• [Work item] Starting with the line that contains "4) Porphobilinogen <=>" and stopping after the line that contains "6) Uroporphyrinogen III", copy the entries below exactly. Include nothing else.

Excerpts from a dataset
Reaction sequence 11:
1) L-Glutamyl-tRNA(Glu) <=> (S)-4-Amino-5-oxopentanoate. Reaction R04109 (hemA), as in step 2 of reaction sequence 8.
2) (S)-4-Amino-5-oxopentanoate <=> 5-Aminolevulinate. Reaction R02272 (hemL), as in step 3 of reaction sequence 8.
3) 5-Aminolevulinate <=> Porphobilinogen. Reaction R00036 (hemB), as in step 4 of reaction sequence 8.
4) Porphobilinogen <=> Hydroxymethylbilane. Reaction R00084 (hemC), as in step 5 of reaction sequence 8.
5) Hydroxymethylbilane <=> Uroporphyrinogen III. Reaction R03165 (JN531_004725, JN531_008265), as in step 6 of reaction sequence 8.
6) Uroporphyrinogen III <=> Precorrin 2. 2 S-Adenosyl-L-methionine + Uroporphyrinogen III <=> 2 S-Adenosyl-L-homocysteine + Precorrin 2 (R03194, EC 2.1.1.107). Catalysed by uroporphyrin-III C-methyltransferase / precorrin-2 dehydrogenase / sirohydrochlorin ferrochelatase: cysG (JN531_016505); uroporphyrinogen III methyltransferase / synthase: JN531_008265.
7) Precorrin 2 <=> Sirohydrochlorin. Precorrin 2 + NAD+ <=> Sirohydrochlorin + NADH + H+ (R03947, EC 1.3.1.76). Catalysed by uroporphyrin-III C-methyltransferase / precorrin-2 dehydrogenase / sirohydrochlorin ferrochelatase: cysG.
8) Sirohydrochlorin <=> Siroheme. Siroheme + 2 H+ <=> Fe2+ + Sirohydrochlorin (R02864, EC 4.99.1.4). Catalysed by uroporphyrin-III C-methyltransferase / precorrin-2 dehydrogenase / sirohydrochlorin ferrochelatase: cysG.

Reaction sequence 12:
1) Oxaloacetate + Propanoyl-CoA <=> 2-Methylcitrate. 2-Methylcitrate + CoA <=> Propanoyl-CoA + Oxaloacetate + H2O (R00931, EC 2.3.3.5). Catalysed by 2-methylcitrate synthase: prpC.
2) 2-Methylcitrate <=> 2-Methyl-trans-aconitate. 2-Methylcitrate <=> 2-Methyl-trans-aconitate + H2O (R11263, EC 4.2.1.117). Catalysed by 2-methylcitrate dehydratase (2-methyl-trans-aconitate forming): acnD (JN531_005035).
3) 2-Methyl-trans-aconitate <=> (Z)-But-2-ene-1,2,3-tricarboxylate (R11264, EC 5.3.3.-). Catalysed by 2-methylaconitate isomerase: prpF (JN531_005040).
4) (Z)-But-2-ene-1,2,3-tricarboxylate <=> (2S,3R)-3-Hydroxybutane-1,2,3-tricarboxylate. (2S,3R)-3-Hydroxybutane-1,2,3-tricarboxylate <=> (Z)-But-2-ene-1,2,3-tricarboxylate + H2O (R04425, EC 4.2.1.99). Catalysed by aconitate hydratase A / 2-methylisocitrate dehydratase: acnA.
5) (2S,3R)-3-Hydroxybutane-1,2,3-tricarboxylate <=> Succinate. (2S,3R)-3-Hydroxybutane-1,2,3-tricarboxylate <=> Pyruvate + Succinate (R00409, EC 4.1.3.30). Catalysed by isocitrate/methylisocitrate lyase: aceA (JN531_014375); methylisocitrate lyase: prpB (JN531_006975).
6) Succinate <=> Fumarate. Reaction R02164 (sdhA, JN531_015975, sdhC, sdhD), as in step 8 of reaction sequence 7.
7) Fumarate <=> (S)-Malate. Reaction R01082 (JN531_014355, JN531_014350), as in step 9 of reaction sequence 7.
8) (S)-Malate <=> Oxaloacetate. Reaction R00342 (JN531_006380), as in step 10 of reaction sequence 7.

• [Solution for this task]
4) Porphobilinogen <=> Hydroxymethylbilane. Reaction R00084 (hemC), as in step 5 of reaction sequence 8.
5) Hydroxymethylbilane <=> Uroporphyrinogen III. Reaction R03165 (JN531_004725, JN531_008265), as in step 6 of reaction sequence 8.
6) Uroporphyrinogen III <=> Precorrin 2. 2 S-Adenosyl-L-methionine + Uroporphyrinogen III <=> 2 S-Adenosyl-L-homocysteine + Precorrin 2 (R03194, EC 2.1.1.107). Catalysed by uroporphyrin-III C-methyltransferase / precorrin-2 dehydrogenase / sirohydrochlorin ferrochelatase: cysG (JN531_016505); uroporphyrinogen III methyltransferase / synthase: JN531_008265.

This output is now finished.